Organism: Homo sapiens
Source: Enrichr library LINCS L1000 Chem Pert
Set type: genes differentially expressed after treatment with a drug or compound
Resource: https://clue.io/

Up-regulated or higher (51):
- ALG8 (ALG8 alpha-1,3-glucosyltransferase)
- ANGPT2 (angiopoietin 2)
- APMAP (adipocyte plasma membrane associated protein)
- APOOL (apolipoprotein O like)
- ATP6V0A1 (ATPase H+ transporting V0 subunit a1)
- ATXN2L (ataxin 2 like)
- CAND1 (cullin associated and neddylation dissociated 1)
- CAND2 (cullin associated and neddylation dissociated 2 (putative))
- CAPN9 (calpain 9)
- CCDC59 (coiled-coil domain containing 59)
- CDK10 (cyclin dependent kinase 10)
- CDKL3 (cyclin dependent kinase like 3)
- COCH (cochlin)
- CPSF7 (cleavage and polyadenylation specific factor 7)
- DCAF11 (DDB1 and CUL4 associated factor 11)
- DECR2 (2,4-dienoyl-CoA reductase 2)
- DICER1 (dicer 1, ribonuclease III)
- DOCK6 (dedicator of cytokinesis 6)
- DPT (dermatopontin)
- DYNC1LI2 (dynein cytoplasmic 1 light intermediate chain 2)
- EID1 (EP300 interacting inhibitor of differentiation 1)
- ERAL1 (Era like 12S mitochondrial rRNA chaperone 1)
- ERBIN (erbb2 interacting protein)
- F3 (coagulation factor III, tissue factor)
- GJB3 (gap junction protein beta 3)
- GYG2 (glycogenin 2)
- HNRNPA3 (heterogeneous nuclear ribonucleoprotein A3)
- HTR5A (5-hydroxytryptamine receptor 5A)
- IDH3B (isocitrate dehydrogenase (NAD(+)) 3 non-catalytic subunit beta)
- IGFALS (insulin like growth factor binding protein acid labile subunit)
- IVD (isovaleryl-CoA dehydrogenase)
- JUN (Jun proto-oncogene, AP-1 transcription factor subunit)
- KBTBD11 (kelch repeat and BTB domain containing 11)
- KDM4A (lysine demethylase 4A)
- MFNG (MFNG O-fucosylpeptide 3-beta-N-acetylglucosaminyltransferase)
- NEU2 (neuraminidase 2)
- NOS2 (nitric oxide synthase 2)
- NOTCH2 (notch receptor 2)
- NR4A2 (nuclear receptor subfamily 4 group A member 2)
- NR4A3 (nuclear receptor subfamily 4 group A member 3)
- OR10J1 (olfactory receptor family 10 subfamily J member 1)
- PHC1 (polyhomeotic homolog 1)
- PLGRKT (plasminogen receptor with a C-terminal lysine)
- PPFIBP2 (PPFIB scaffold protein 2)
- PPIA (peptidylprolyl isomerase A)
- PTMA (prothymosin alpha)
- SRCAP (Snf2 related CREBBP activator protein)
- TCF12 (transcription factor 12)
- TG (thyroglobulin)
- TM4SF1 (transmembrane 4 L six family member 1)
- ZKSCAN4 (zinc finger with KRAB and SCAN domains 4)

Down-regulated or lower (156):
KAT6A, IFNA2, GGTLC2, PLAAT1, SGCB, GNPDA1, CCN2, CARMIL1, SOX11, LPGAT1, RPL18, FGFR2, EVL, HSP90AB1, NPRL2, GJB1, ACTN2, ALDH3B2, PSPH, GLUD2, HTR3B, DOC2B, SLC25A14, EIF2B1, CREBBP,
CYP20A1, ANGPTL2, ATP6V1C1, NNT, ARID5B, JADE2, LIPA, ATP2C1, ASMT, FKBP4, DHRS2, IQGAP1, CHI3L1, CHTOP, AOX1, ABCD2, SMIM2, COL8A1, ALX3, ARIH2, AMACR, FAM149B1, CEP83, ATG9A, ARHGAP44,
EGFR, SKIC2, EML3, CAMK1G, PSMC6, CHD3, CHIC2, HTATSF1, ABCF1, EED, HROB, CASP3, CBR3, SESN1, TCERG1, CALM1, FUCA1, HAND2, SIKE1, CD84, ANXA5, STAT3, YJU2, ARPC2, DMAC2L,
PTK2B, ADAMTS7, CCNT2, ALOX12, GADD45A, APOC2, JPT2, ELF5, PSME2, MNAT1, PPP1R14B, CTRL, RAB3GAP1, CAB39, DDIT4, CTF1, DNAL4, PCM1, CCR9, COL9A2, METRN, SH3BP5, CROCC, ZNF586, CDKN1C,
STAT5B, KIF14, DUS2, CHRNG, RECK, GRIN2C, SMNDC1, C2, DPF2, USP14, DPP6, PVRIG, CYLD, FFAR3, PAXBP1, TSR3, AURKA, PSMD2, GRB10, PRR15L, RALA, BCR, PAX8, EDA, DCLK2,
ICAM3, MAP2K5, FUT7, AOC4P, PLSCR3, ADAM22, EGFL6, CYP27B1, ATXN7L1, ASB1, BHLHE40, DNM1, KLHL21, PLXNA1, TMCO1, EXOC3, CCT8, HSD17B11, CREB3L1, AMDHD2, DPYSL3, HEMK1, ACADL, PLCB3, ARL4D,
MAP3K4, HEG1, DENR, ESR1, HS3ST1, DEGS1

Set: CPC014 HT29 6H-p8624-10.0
####
> _Exercise details_
From the first line of the data above through the line containing "- EID1 (EP300", repeat each line exactly, and add nothing.

> _Reply to the exercise_
Organism: Homo sapiens
Source: Enrichr library LINCS L1000 Chem Pert
Set type: genes differentially expressed after treatment with a drug or compound
Resource: https://clue.io/

Up-regulated or higher (51):
- ALG8 (ALG8 alpha-1,3-glucosyltransferase)
- ANGPT2 (angiopoietin 2)
- APMAP (adipocyte plasma membrane associated protein)
- APOOL (apolipoprotein O like)
- ATP6V0A1 (ATPase H+ transporting V0 subunit a1)
- ATXN2L (ataxin 2 like)
- CAND1 (cullin associated and neddylation dissociated 1)
- CAND2 (cullin associated and neddylation dissociated 2 (putative))
- CAPN9 (calpain 9)
- CCDC59 (coiled-coil domain containing 59)
- CDK10 (cyclin dependent kinase 10)
- CDKL3 (cyclin dependent kinase like 3)
- COCH (cochlin)
- CPSF7 (cleavage and polyadenylation specific factor 7)
- DCAF11 (DDB1 and CUL4 associated factor 11)
- DECR2 (2,4-dienoyl-CoA reductase 2)
- DICER1 (dicer 1, ribonuclease III)
- DOCK6 (dedicator of cytokinesis 6)
- DPT (dermatopontin)
- DYNC1LI2 (dynein cytoplasmic 1 light intermediate chain 2)
- EID1 (EP300 interacting inhibitor of differentiation 1)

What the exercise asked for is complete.